2005-2010 Toyota Tacoma 6 cyl.
2005-2006 Toyota Tundra 6 cyl. (1GRFE engine)
2007-2010 Toyota Tundra 6 cyl.
2006-2011 Toyota Yaris (1NZFE engine)
The function of a Flowmeter or MAF and symptoms when malfunctioning
If the flowmeter of your vehicle is failing, this situation will show different symptoms in different car models, but symptoms are all related. For example, the most common are:
- Noticeable lower fuel economy
- Black smoke or raw fuel smell from the exhaust
- Engine not starting or hard to start
- If the engine starts, very rough idle
- Engine stalling or hesitation
- Uniform soot/carbon dry stain on all spark plugs
- Almost always a check engine code will be shown
Why does this happen? This happens because the flowmeter or MAF is in charge of metering the incoming air to the engine, so that way, the ECM (Engine Control Module) can adjust the amount of fuel being injected, to keep the ideal mixture needed by the engine, which is near 14.7 parts of air and 1 part of fuel (gasoline) or an air/fuel ratio of 14.7:1.

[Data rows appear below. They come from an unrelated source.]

# CPC017 HT29 6H-talniflumate-10.0

Organism: Homo sapiens
Source: Enrichr library LINCS L1000 Chem Pert
Set type: genes differentially expressed after treatment with a drug or compound
Resource: https://clue.io/

Up-regulated or higher (19):
- PTK2B (protein tyrosine kinase 2 beta)
- PGRMC1 (progesterone receptor membrane component 1)
- ADM (adrenomedullin)
- CNOT4 (CCR4-NOT transcription complex subunit 4)
- CDHR1 (cadherin related family member 1)
- CEP83 (centrosomal protein 83)
- CD81 (CD81 molecule)
- ANKRD12 (ankyrin repeat domain 12)
- EP300 (EP300 lysine acetyltransferase)
- ADH5 (alcohol dehydrogenase 5 (class III), chi polypeptide)
- ITGB5 (integrin subunit beta 5)
- CORIN (corin, serine peptidase)
- ABCA1 (ATP binding cassette subfamily A member 1)
- BLK (BLK proto-oncogene, Src family tyrosine kinase)
- CLN3 (CLN3 lysosomal/endosomal transmembrane protein, battenin)
- ERLIN1 (ER lipid raft associated 1)
- TFDP1 (transcription factor Dp-1)
- ALDOB (aldolase, fructose-bisphosphate B)
- ESR1 (estrogen receptor 1)

Down-regulated or lower (11):
OR10J1, BMP15, FASTKD5, CD44, DICER1, ERBB3, DKFZP434A062, KNL1, NRG1, ATXN1, CDKL3
Organism: Homo sapiens
Source: Harmonizome dataset LINCS L1000 CMAP Signatures of Differentially Expressed Genes for Small Molecules
Set type: small molecule perturbation
Association: gene-small molecule associations by differential expression of gene following small molecule perturbation
Measurement: gene expression by L1000 assay

Increased expression (51):
1060P11.3 ABHD2 ADGRG2 ADGRG6 AMIGO2 ASPN BGN C2CD2 CDKN1A CEACAM6 CHGB CPT1A DLC1 ECM1 EDN1 EEF1A2 FLRT2 GOLGA8H GSN HOXB2 HPGD HSPA2 ID1 INA INHBA
KLF6 KMO LAMC2 LGALS3BP MAFF MGLL N4BP2L2 NNMT NOTCH2NLA NR4A2 PDLIM5 PRKCQ RTN1 SERPINA1 SERPINB2 SLC25A6 SQOR SULF1 TFPI2 TRAPPC10 TRD TRDV3 TSPAN7 VDAC1 XIST
ZBTB20

Decreased expression (45):
VLDLR IFIT1 TARS1 QPRT PGK1 S100A10 ELL2 CHPT1 FOLR1 LAPTM4B ADM FAM162A KRT15 SDC1 IGLV2-23 HMOX1 ABAT GSTM3 DDIT4 HP TRIM29 CISD1 PHGDH PGM1 SPAG4
ADGRG1 BHLHE41 SNX11 PPP1R3C AKR1C3 SLC39A14 CD24 S100A2 ALDOC TFRC RHOB PSMG1 ASNS BNIP3 ARG2 STC1 MICAL2 ADI1 H2BC12 NDRG1

Gene set: BRD-K94012289_OSI-027_HA1E_24_h_0.12_um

With no accurate measure of the incoming air, no accurate injection will occur, causing the symptoms describes above, among others, from a too lean (poor) or too rich fuel mixture.
Are Flowmeter, MAF, MAFS, Mass Air Flow Sensor the same?
Yes, it refers to the same part, which is a part used in engines to measure the amount of air entering the engine. The difference is that the earlier designs (flow meters) measured the incoming air in volume (cubic units per minute) and the newer ones, measure the air by mass (weight units per minute), which is more accurate for calculating the air/fuel mixture for the engine. Remember the chemistry class? They often mentioned, “measure the parts in weight instead of volume…”? Well, this is no exception.